**Exercise prompt**
Your answer should be one number: how many lines of the data include the string "permeability"?

=== Begin Enclosure ===

Dxr protein complex
Pseudomonas aeruginosa PAO1, Gene Ontology annotations

A protein complex that is involved in the MEP pathway of IPP biosynthesis. It catalyzes the NADP-dependent rearrangement and reduction of 1-deoxy-D-xylulose-5-phosphate (DXP) to 2-C-methyl-D-erythritol 4-phosphate (MEP).

Identifier: GO:1990065
Synonyms: 1-deoxy-D-xylulose 5-phosphate reductoisomerase complex
Parent terms: is a protein-containing complex
Aspect: cellular component
Evidence codes: IBA biological aspect of ancestor

Genes annotated directly (1):
- dxr (1-deoxy-D-xylulose 5-phosphate reductoisomerase): part of, IBA
regulation of mitochondrial membrane permeability
Schizosaccharomyces pombe, Gene Ontology annotations

Any process that modulates the frequency, rate or extent of the passage or uptake of molecules by the mitochondrial membrane.

Identifier: GO:0046902
Synonyms: regulation of transport across mitochondrial membrane
Parent terms: is a regulation of membrane permeability
Aspect: biological process
Evidence codes: IBA biological aspect of ancestor

Genes annotated directly (1):
- anc1 (ATP:ADP antiporter Anc1): involved in, IBA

=== End Enclosure ===

**The answer**
2